Os versos de “A Menina dos Olhos de Oyá”, samba-enredo da Mangueira em 2016, ajudam a compreender “Fevereiros”, documentário sobre a cantora Maria Bethânia.
A música fala em Oxalá, axé e xirê, palavras em iorubá incorporadas pela língua portuguesa e que ocupam papel central nas religiões afro-brasileiras.
Por outro lado, também faz referências ao Bonfim e ao rosário de Maria, símbolos da Igreja Católica.
A exemplo da homenagem feita pela Mangueira, campeã do Carnaval daquele ano, o diretor Márcio Debellian não ambiciona reconstituir os 72 anos de vida de Bethânia.
No que demonstra ser uma decisão bem-sucedida, ele se concentra no sincretismo abraçado ao longo da vida pela cantora, que concilia o candomblé e o catolicismo, especialmente na figura de Nossa Senhora.
Os signos dessa espiritualidade desfilaram com a Mangueira e estão registrados em “Fevereiros”. Mas o filme parte de Santo Amaro da Purificação.
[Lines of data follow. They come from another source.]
Genes (220): H3C12, H2AC20, SAC3D1, PSIP1, EXOSC8, SQLE, CBX5, ATAD5, CLSPN, BRCA1, SIVA1, H2AC4, RIF1, HSPA8, H2BC17, FEN1, GMNN, KPNB1, ATAD2, H4C5, PTMA, CARHSP1, USP1, RFC4, SPC24, RRM2, H3C7, DEK, SLBP, PGP, E2F8, H4C8, H2AC12, CHEK1, H1-3, HMGN2, MND1, BIRC5, TUBB, ANP32E, XRCC5, RPA3, CENPN, KIFC1, MXD3, TMPO, H3C2, TMEM106C, CACYBP, RANBP1, TOMM40, POLE3, SMC4, H4C3, NME1, EBP, LSM4, IER2, H2AZ2, TYMS, KIF20B, CENPU, MCM3, CENPM, CDCA4, H1-1, H4C4, NUCLEOLIN, H2BC3, TAF15, MRPL17, KIF11, H2BC9, H2AC15, FABP5, SNRPD1, CENPH, SRSF2, NCAPG, PAICS, H1-4, TUBA4A, TUBG1, SNRPB, RAD51C, RBBP7, DHFR, STMN1, SRSF7, TOP2A, ACAT2, H2AX, ANLN, FAM111B, SMC2, H3C3, CXCL1, MTHFD1, MCM5, H2BC14, LSM3, RNASEH2C, ANAPC11, DNMT1, HMGB2, H3C10, CHAF1A, H2AC6, PCLAF, POLD2, C21orf58, MDK, DNAJA1, CALR, DUT, CDK1, TRA2B, H2AZ1, NCAPD3, H2AC16, PSMC3, TTF2, CENPF, MAD2L1, CENPX, H3C8, TMEM97, ESCO2, LIG1, CKS1B, LMNB1, CDT1, KIF22, ORC6, ASF1B, HNRNPD, GINS2, CDCA5, CYCS, ATP5MC1, SMC3, CSE1L, HNRNPA3, PARP1, DNAJC9, H1-2, HELLS, H2AC11, H1-5, HES4, EIF4EBP1, RPL39L, AURKB, HSPE1, H2AC8, GGCT, PEG10, FAM111A, NDC80, RAD51AP1, IDH2, TPX2, NUDT8, CENPW, H2BC18, SRRT, SVIP, PBK, SRSF3, SUPT16H, PRKDC, TK1, MYBL2, UBE2T, HSP90AA1, DIAPH3, NUDT1, PKMYT1, TUBA1B, SNRPG, MCM4, MCM7, RRM1, SMC1A, MNS1, SPC25, ZWINT, PA2G4, RPA2, BTG3, FOXM1, H3C11, VRK1, PCNA, DTYMK, NOP56, CENPK, FUS, HMGB1, EZH2, H2AC21, MKI67, FANCI, CMC2, NUSAP1, SGO1, BRCA2, NASP, TUBB4B, SRSF10, CSRP2, IDI1, HNRNPAB, SSRP1, BARD1, CDC45, FBXO5, FDPS, RFC2, POLD3
Column: 13287_2024_3833_MOESM5_ESM.xlsx-Cycling_2-Unnamed_0

Genes (224): HMGN2, BARD1, H2AC8, RRM2, SRSF3, MGME1, H3C2, LMNB1, DIAPH3, TUBA1C, CTCF, IRX2, REEP4, TACC3, PIF1, RACGAP1, SGO2, SACK1D, MT2A, CCNB2, TTK, SMC4, DEK, CCNA2, NUDT1, H4C4, EXOSC8, CIT, CDCA2, SIVA1, MXD3, LSM3, DEPDC1, CENPW, SH3BP5, G2E3, MTRFR, H4C5, PTTG1, PHGDH, JPT1, NCAPD2, H2BC9, DTYMK, H2AC16, CDC25C, H4C8, H2AC15, H2AC6, ITGB3BP, NUSAP1, KIF14, H2AC4, RAD21, CDC25B, CKS2, H1-5, CDCA4, ANP32E, UBE2S, CBR3, CDC20, AURKB, ZWINT, RAD51AP1, CEP55, UBE2C, BMP4, POC1A, ECT2, PMF1, CKAP2L, FBXO5, APOLD1, SYT8, SKA2, KIF23, TPX2, AURKA, DLGAP5, BRD8, NCAPH, H2BC18, CCNB1, CDCA3, SPC25, MAD2L1, MRPL51, RNF5, ANAPC11, H1-1, HMGB3, DUT, DBF4, HMMR, TUBA1B, CENPE, IKBIP, BCL2L12, CENPM, AKR7A2, CENPK, GGH, H3C3, TUBB, CENPF, H4C3, RANGAP1, BUB3, SNRPB, TK1, GPSM2, BUB1B, H3C11, MKI67, BRCA1, PLK1, SPC24, KIF22, KNSTRN, FOXM1, DYNLL1, NDC80, UBB, KIF18A, CDCA8, ANLN, TEDC1, CDK1, HJURP, H1-4, CDKN3, CENPA, STMN1, NCAPG, PRR11, USP1, WEE1, KIFC1, DEPDC1B, UBALD2, H1-10, CMC2, MND1, KPNA2, DYNC2I2, ARHGAP11A, C21orf58, IER5L, H3C10, H2BC3, CCDC34, UBE2T, TROAP, CENPN, H2AZ2, H2AX, CKS1B, H1-3, PTMA, DDX39A, SGO1, ARL6IP1, HYLS1, NUF2, H2AC11, H3C8, CKAP5, RANBP1, DNMT1, SAP30, PIMREG, KIF11, TUBB4B, UBC, MIS18BP1, SMC2, H2AC12, PCLAF, SMTN, CCNF, HIRIP3, BUB1, SKA3, WSB1, CENPX, KNL1, CDK5RAP2, CKAP2, KIF2C, RBBP8, KIF20B, H3C7, PBK, HP1BP3, EMC9, TYMS, NEK2, ASPM, CALM2, NUCKS1, RNF26, MIS18A, H2AZ1, CDCA5, BIRC5, PSRC1, HNRNPDL, INCENP, PNRC2, PHF19, KIF15, TOP2A, KIF5B, HMGB1, TMPO, H1-2, KIF4A, H2AC20, KIF20A, TUBG1, SPAG5, HMGB2, GTSE1
Column: 13287_2024_3833_MOESM5_ESM.xlsx-Cycling_3-Unnamed_0

Genes (169): CLTB, GDF15, PERP, NR2F6, LGALS3, EZR, DEFB1, CSTA, RHOV, GCHFR, GPX2, BBLN, H2AJ, GLTP, MPZL2, RHCG, LRATD1, CLINT1, CST3, COMT, PDCD4, SCD, CLCA4, NUPR1, ARLN, KRT4, CSTB, HBEGF, AKR1C1, GIPC1, CAPS, BAG1, MDM2, SMAGP, MSMB, EFHD2, FAM3D, SAT1, CYP4B1, KRT6B, C19orf33, TMSB4X, LYPD3, MVP, SH3BGRL3, DSC2, ARL4D, ID1, CEL, CLCA2, SCGB1A1, AKR1C3, FXYD3, ANXA2, EHF, AKR1C2, LAD1, CIB1, JUNB, NOTCH3, JUP, AQP3, AQP5, SDC1, WFDC2, KRT6A, CTSD, ATP1B3, CEBPD, TACC2, TMEM238, CAPNS2, TP53I3, MGST2, S100A10, KLF3, SFN, F3, CALML3, TMEM40, LCN2, CLIC3, S100A2, COA3, ABLIM1, CLDN7, S100A6, DLG1, IL1RN, AGR2, CAPG, KLK11, TSPAN1, S100A14, BHLHE40, S100A11, SPINK5, TACSTD2, CDKN1A, DEGS2, CLEC2B, DAPL1, PGD, XBP1, KRT16, TUBA4A, PRDX1, SERPINB13, NDRG2, SERPINB3, FGFBP1, CLDN4, SUSD4, VAMP8, SERPINB1, SMIM22, PPDPF, ATF3, GSTP1, DBI, SPRR3, CYSRT1, RAB11FIP1, HEBP2, SERPINB5, MGST1, KRT13, FABP5, SELENOP, TCN1, KRT7, ITM2B, ELF3, NHERF1, SERF2, AHNAK, CAMK1D, SLPI, SPRR1B, S100A9, TXN, ZNF750, ANXA1, B4GALT5, DSP, CAST, MKNK2, TMEM213, LY6D, CTSC, GBP6, RAB25, KLF5, TMPRSS4, GJB5, CRABP2, CAPNS1, CXCL17, KRT19, PHLDA2, S100A8, MAL2, S100A16, TNFSF10, SERPINB4, HSPB1, GGT6, S100A4, IER2
Column: 13287_2024_3833_MOESM5_ESM.xlsx-Acinar-Unnamed_0

Paper: PMC11346288 (part 2 of 2)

É na cidade-natal da família Veloso que acontece, por exemplo, a festa Bembé do Mercado, com os povos dos terreiros do Recôncavo Baiano; “13 de Maio”, canção de Caetano, lembra essa celebração.
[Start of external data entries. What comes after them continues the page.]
Paper: PMC9714537
Gene lists read by software from the paper's tables and supplementary files (Rummagene). Names were converted to human gene symbols, whatever the organism studied; row order is not kept.

Column: fimmu-13-1061592.nxml--Gene; fimmu-13-1061592.pdf-2-Gene
Caption: hsa_circ_0000729. In addition, 9 (75%) of 12 differentially expressed circRNAs consist of exons ( **Table 2**)  A total of 12 significantly differentially expressed peripheral blood circRNAs associated with aneurysm wall enhancement in UIAPGAP3MTF2DOCK1FAM98ATAF15DHDDSMELKDDX1SPI1GAS8C1orf101RPA3-AS1
Genes (12): MTF2 DHDDS DDX1 TSLIG3A PGAP3 MELK CATSPERE SPI1 TAF15 DRC4 UMAD1 DOCK1

Column: Table_4.xlsx-Sheet1-Unnamed_2
Caption: construct the protein-protein interaction network by the STRING online tool ( Figure 6A and **Supplementary Table 4**)  Click here for additional data file
Genes (97): AFF1 PAX5 RAB5B ZFHX3 MAP3K5 SDC2 SOS1 MYLK FYN REST PLK3 LIMD1 PRKACB DLL4 ARHGEF2 EGLN1 TCF7 HMOX1 FGF1 SMAD2 RASSF1 ACVR2B ESR1 FOXO4 FBXW11 INHBA PTGER2 SOS2 CCNT1 CRKL RXRB BMP8A MECOM RASA2 RUNX1 TPR ERG PPP1R12A MYLK2 LAT AXIN2 MAP2K4 PRKAA2 CCND2 CREBBP NCOA1 SIX4 ATM PTK2 FLI1 COL9A1 ELK4 RUNX1T1 PDGFRB IL1A PAK3 FOXO1 CAV2 BNIP3 TMPRSS2 KITLG IL12A YWHAB PLA2G2D RAB5C PARD6B PIK3R3 ETV6 NKD1 PTGER3 IL6ST IGF1 BCL2 RASGRF2 THBS1 THBD ZEB1 CCNG2 VCAM1 PPP1R12B MLH1 SIX1 BMP6 TAF15 INHBB KLF4 KMT2A HIF1A WWC1 LIF STK4 PCGF2 EFNA5 EPAS1 ETS2 YAP1 FZD4

Column: Table_6.xlsx-top_10_hub_genes-Supplementary_Table_6_The_top_ten_hub_genes_in_the_hsa_circRNA_0007990_ceRNA_network_were_associated_with_inflammation_by_searching_the_previous_studies
Caption: the hsa_circRNA_0007990 ceRNA network were associated with inflammation by searching the previous studies ( **Supplementary Table 6**)  Click here for additional data file
Genes (10): PDGFRB CREBBP ESR1 SMAD2 KLF4 PTK2 FOXO1 ATM IGF1 HIF1A

Column: Table_3.xlsx-Sheet1-Unnamed_2
Caption: target mRNAs of these five microRNAs by both TargetScan and miRDB databases simultaneously ( **Supplementary Table 3**)  Click here for additional data file
Genes (927): TCF7 ERI1 NR1H2 CAPRIN1 GDE1 INHBA EPHA3 CAV2 ORAI2 CLEC7A TNPO1 ANKRD13C NAA15 SNX8 POLN THAP2 RBM7 HSF5 PTGER2 ALG10B RASGEF1A BHLHE22 LONRF1 UBE2D2 TSHR PARP16 ETNK1 IKBKE USP24 CREBBP PHF2 TNFSF15 POLR3B C17orf100 GADL1 NACC1 CYB5R4 ZDBF2 KRTAP4-12 ZNF521 ESR1 SLC20A2 ZNF133 BRK1 REP15 DOCK9 HDAC8 B4GALT4 KLHL20 CELSR2 FTH1 LZIC TRIB2 SLX4IP TTN CLIP2 RBPJ AP1G1 YRDC MAP3K1 RNF38 CD302 FAM151B ADCYAP1R1 TBX5 NAB1 RAB5C ZBTB26 TM9SF2 SRGN PRKACB ZNF282 MAP3K15 SRCIN1 ACTL8 CPSF6 ZXDC TAOK1 NUBPL MINK1 KIAA0319 MEGF9 AXIN2 ZNF347 ZDHHC23 PAFAH1B1 GMPR SCN1A FAM117B RNF170 NR2E1 OGFRL1 ASB6 CCDC93 OTUD6B CYP4A11 STX2 IL6ST NEDD9 KDM2A TWF1 NIPA2 CPOX TMEM41A EPB41L1 MICAL3 RNLS RIMKLA ATXN2L VPS26A LZTS3 NRP1 AKIRIN2 CBX5 ZNF432 REEP4 TRIP11 WDR17 TMPRSS2 ZFP28 PIGA TSGA10 IL12A GRID2 TMX1 COPB1 LMBR1L NBEAL2 CBFA2T3 SCN2A FER STRBP SCRN1 SRSF1 MBNL1 POU2F1 PREX2 EHF ABCF1 GTF2A1 SYNCRIP PIK3C2A PPTC7 FURIN TAB3 SCYL3 ZDHHC2 PAPOLA BLOC1S5 DGKQ OBI1 B4GALNT2 ARL4C LRRTM4 ELAVL4 SPTLC2 FRYL PDGFRB SAR1A IGDCC3 SIX4 BICD2 OAZ2 SOX7 EPN2 ZEB2 DYRK1A HADHB ZIC1 SENP6 CSGALNACT2 IRF2 MEOX2 LSM14B MYO6 ZCCHC3 PHC3 MACIR TMEM248 PANX2 NUFIP2 FAM216A ENPP2 CNPY1 PTK2 ANKFY1 EPAS1 HMOX1 ZNHIT6 LMO7 DLAT XYLT1 KCNA1 DUSP16 SMG1 SEC24D CREBL2 ZBTB41 ZNF587B CLVS1 COPS8 ETV6 ST8SIA4 VMA21 MAVS RBM11 PROM2 KMT2A IL16 MBOAT2 ARRDC3 PURB TMEM179B CXCL14 BAAT GATA4 ASAP1 KIF15 ABHD4 PPP1R12B FARP1 KDM5B LOXL4 MDH1 ACOT1 ARHGEF19 GALNT7 ELAPOR1 THBS1 STRN3 SLC17A2 RORA TRIOBP RPS16 IGF1 RNF213 AP3M1 NYAP2 RNF19A GTF3C4 TAFA1 DDRGK1 LY75-CD302 TNFAIP3 JMY MSANTD2 PROX1 KIAA1143 ISCA2 RFX2 DCTN4 DSG4 ZBTB4 IL36RN TRPV3 PLAG1 ATXN1 GRM5 WDR41 ASXL2 RAB9A ENC1 PLAGL1 CPEB3 LRRC1 KIF13B LIMD1 MLH1 SGTB TMCC3 RAB21 ADD3 DNAJC5G A1CF BAZ1A TRMT6 EFNA5 PTBP3 TMCC2 DEPDC5 DIRAS2 RBM22 KDM3B TIAL1 PKHD1L1 C1orf21 TXNDC12 DCAF13 MIER3 ANKRD50 CYP1B1 UMPS ZNRF3 ATOH8 LRRC8C PANK2 PITPNC1 CNR1 MECOM SLC31A1 MAK16 KLHL15 NFIB CREBRF METTL8 CDC27 SUCLA2 STAM2 DHRS4 ST6GALNAC4 TMEM217 THY1 SF3A2 ZNF780A PGR TMEM150A GPHN NAP1L1 TRABD2B NLRX1 HIF1A CYB5R5 RBBP8 AFF1 GDI1 FOXO1 AKAP12 CDH4 ACKR4 MAGI3 PPT2 ST8SIA2 ZNF611 BEND3 ENY2 PRDM6 YES1 SDCBP2 C2orf68 TAF15 CCNG2 MAPRE1 WDR44 CCND2 SH3BP4 IVD TMEM209 SIX3 ZEB1 FADS1 THBD IPO5 BNIP3 UHMK1 FBXL3 RBMS3 EZH2 STRADA DR1 CLDN8 CEBPG PHLDA1 BCL9L SH3BGRL2 CDC42BPB GAS2L1 HNRNPAB TENM4 CAMK4 CAMKK2 CNOT7 KCTD16 HBS1L RCOR1 STARD13 ZNF197 PPP2R5C TCF12 NAP1L3 CELF2 SMCHD1 OPA3 TLE3 IGSF5 SLC35A2 BRWD3 DENND4C BCLAF1 APPBP2 SLMAP TTC28 DIP2C SVEP1 UBE2D1 INO80D DRC8 COL23A1 IL1A ARPP21 NR2C2 ZMYM2 YAP1 TRIM2 BRWD1 PNISR PEX11B VAT1L KCNQ3 CNKSR2 PNN ZNF710 TES ARHGEF2 SOS2 EME1 RHO ESYT2 KIF5B RFK SYNJ2BP GDAP2 DIXDC1 HSD17B11 BTG3 SDC2 HLTF RUNX1T1 SAP130 CEP350 VGLL4 SMIM17 TRPM4 SRSF2 ZNF268 SH2D6 IST1 YWHAB IFIT5 SUMF2 GGCX ATXN1L SC5D MDGA1 PLEKHG7 ELOVL1 ZBTB47 HMBOX1 INHBB FGF1 PCDH17 DAAM2 ITM2C AMD1 TRIM33 TMEM151B MYB NPAS3 HINT3 COL19A1 FZD4 KIF1B EGR3 JPH4 ROBO2 TTC7B ATP6V1A FLI1 AEBP2 CRISPLD2 CHMP7 TBC1D30 ANKS1A KLF9 F3 PGGT1B TMEM183A QRICH1 CEACAM19 PIGK NAA30 PAX5 TRHDE SRGAP1 CYFIP2 CRH MSANTD3-TMEFF1 TMED2 REST TRIM59 PARD3B XPO7 PTGFRN CASP2 YPEL5 CRKL SLC12A6 CCDC88A RAB5B FSD1L MYLK GPR65 UBTD2 PLK3 ZNF776 SOCS5 EFTUD2 NAA50 TMEM164 SPOPL ZFP36L1 CNOT6L MNT PRKG1 RAB6B ZBTB44 MRPL35 PEAK1 TMEFF1 KLF4 PATZ1 DICER1 UBE2Z SMAD2 TC2N VAPB TMX4 CDH9 OGFOD1 PLEKHA6 TRPC4 CNN3 QDPR FAM168B TXNDC16 LTBP2 TNRC18 GABRB3 ACVR2B BNC2 CCDC47 C14orf119 CD164 FBXL2 ZNF114 AIDA DGKH STX16 ZNF195 ARRDC4 SFMBT2 THEMIS PPP6R3 SCN3A GBP3 HS3ST5 MYLK2 FIS1 TFCP2L1 UBE3B KCNJ2 SLC25A21 GAN NR3C1 SHROOM1 SIK3 VCAM1 RXRB ELK4 CLCC1 EGFL6 USP34 TOR1AIP2 TBPL1 FMNL3 ACSL6 UBQLN3 PXDC1 SARM1 UBE3A STC1 DOCK3 MAFB PAK3 SHE GCLC CIMIP2B SH3TC2 NEK7 NEDD4 XRN1 LSMEM1 ZFP62 PCGF2 NUDT7 SOS1 RTP1 AK3 EGLN1 SLC1A3 CTDSPL ARHGAP24 DPY19L3 IGF2BP2 ASAP2 SPOCK1 TMBIM6 FCHSD2 HK1 ATP8A2 CADM2 IRF2BP2 HSF2 ST8SIA1 CNTNAP3B COL9A1 SDR42E1 PPM1A AMMECR1 HMGXB4 MTPN GFRA4 ZBTB33 ASIC1 PDIA6 SSR3 GLIS3 TSTD2 CEP85L DCUN1D1 SEC61A1 KLF8 ZMAT2 SIM2 STK38L DOCK8 FBXO11 NACC2 STK4 PHF19 ZNF324B LETM1 MECP2 TMEM234 UBE2G1 FBXL5 SEMA3A SLC38A2 FYCO1 MDM4 TEX2 IFFO2 TPR BAHD1 ABCG2 TMEM170B PDE7B SV2C FAM13C SOCS7 HOXC13 PPP2R3A ZCCHC2 ZNRF2 FOXO4 MGRN1 MRPL14 CTSC TBX15 NR3C2 TMEM64 ANGPTL7 RUNX1 RAB3C SIAH1 SLC5A3 KITLG DDHD1 KCTD20 SGSM3 ADAM12 TIMP2 PARD6B CLN5 NPC2 XYLT2 SRGAP3 CRIM1 STXBP1 ZNF704 ANO6 SH3PXD2A ATP8A1 EIF5 ZNF367 MANEAL HSPH1 BMP6 RAP2B HMGCS1 DYRK1B MTF2 CDCP1 PLA2R1 FKBP1A ACACA PIK3R3 ARID1B ADH1B CDH2 DORIP1 DTNA LRRC15 DOCK4 SLC45A4 PTPRB DCAKD TRAPPC6B SMAP2 EPHA7 KLHL4 KCTD7 EXPH5 ERC2 TMEM200B IFT74 RAB10 ELL2 CMBL BCL3 SLC35D3 HLA-DOA TLL2 DHX40 ZFHX3 BCL2 CEP68 MAFG NOC3L RASGRF2 DMWD BMP8A TSPAN13 ATM WHAMM PDE8B ATP2A2 MSI2 MMP15 ZNF280C SCCPDH FOXN3 TBCD EPPIN-WFDC6 MDH2 MAP2K4 PTGES3 CCNL2 RAB27B DEDD2 SPRY3 STAP1 CDK19 PLA2G2D ZNF217 MPP3 ZNF708 RFX3 IKZF2 SORD CCNT1 LRP10 HECW2 QTMAN TBL1XR1 TMEM70 PSD3 SLC41A1 RALGAPA1 M1AP ZNF275 ZBTB46 BBX LSM10 NDN EMC3 OLFML2B ERAP1 TFEC SNRPB NUP50 SLC25A44 NEBL RNF4 LAT CHRM2 MAPK4 STOM SEC16A RASA2 GPATCH11 TMEM33 IGHMBP2 GRWD1 HCFC2 KRR1 MPZL1 TNRC6B PHLPP2 CACTIN ALPK3 RPAIN MCC SUCO HEATR5A CSMD1 MAP7D1 ENPP5 FBXW11 CAP2 PAPPA ADIPOR2 RASSF1 BRCA1 CLMN PPP4R2 SLC23A1 USP45 SUB1 FOXH1 SLC25A36 NRIP3 NKD1 ZCCHC24 ADAT2 DAZAP2 ZBTB20 ATXN7L1 NOP9 ETS2 CCDC43 SLC25A26 FRS2 SEMA3C ZNF827 GET1 WASL CCDC71L WWC1 CRACD ZNF23 CCDC59 SLC6A6 EMP2 NFAT5 PTGER3 SERBP1 NCOA1 ZNF845 CAMK1D FAM3C UBP1 ADAMTS9 PRUNE2 PRPF38B AGFG1 SMAP1 CALHM3 WDR36 SPECC1L KPNA6 AFTPH ATP10A RAI14 PTP4A3 AKAP10 SERPINB6 NCALD MMAA CYTH3 PDE4D ARL2BP MAP3K5 RNF145 TMC8 ARPP19 TMEM167B FBXO42 AMELY ZIC5 ZDHHC21 RCSD1 TIMCC KCNH7 C1QTNF8 SORBS2 SON TAGAP TMEM198 KCMF1 CDV3 PPARA DLL4 LIF SLC17A6 LPP ERG SFPQ SIX1 FOXL2 ACOT2 PPP1R12A TRAPPC8 GIGYF1 DESI2 SOX6 GCFC2 TAF4 ZC3H12C CNTNAP3 RABGAP1 KLRF1 TPPP3 FYN PRKAA2 ESCO1 NAMPT PRKRA

Column: Table_5.xlsx-rank-Unnamed_1
Caption: growth factor receptor beta (PDGFRB), protein tyrosine kinase 2 (PTK2) ( Figure 6B and **Supplementary Table 5**)  Click here for additional data file
Genes (93): REST PIK3R3 CCND2 HIF1A STK4 RUNX1 SDC2 MECOM DLL4 ZFHX3 PDGFRB WWC1 RAB5B TMPRSS2 BNIP3 SIX1 CCNG2 ETV6 THBS1 INHBA PARD6B ESR1 COL9A1 IGF1 KLF4 VCAM1 ATM EFNA5 SOS2 RXRB MAP3K5 LIF SOS1 PAK3 FOXO1 CAV2 THBD FYN PCGF2 BMP8A CRKL AXIN2 CCNT1 NKD1 AFF1 MYLK2 ARHGEF2 PPP1R12A YAP1 TAF15 CREBBP PAX5 PLK3 TPR PRKACB RUNX1T1 ELK4 ERG LIMD1 KMT2A SMAD2 FZD4 FGF1 RASSF1 MYLK MLH1 IL1A IL6ST MAP2K4 RASGRF2 ACVR2B PRKAA2 PPP1R12B IL12A FOXO4 RAB5C RASA2 FLI1 BCL2 ETS2 YWHAB LAT EPAS1 BMP6 NCOA1 PTK2 FBXW11 HMOX1 INHBB TCF7 KITLG ZEB1 EGLN1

Caetano, aliás, está entre os poucos a falar sobre Bethânia no filme. Não há verborragia. Os depoimentos da cantora e os comentários de familiares e amigos são surpreendentes, alguns emocionantes. Mas este não é um documentário apoiado na fala, e sim nas imagens embaladas pela música.
“Fevereiros” se dedica, sobretudo, a mostrar a participação de Bethânia nas festas de Santo Amaro e no Carnaval da Sapucaí. São as imagens que melhor expõem a ligação da cantora com a fé, sem a intenção de esgotar o assunto. Como canta Gilberto Gil, um doce bárbaro como Bethânia, “mistério sempre há de pintar por aí”.
Com propósitos bem definidos e domínio do tema, Debellian faz de “Fevereiros” um dos ápices dessa onda de documentários sobre grandes nomes da música brasileira. E, não menos importante, celebra a tolerância religiosa.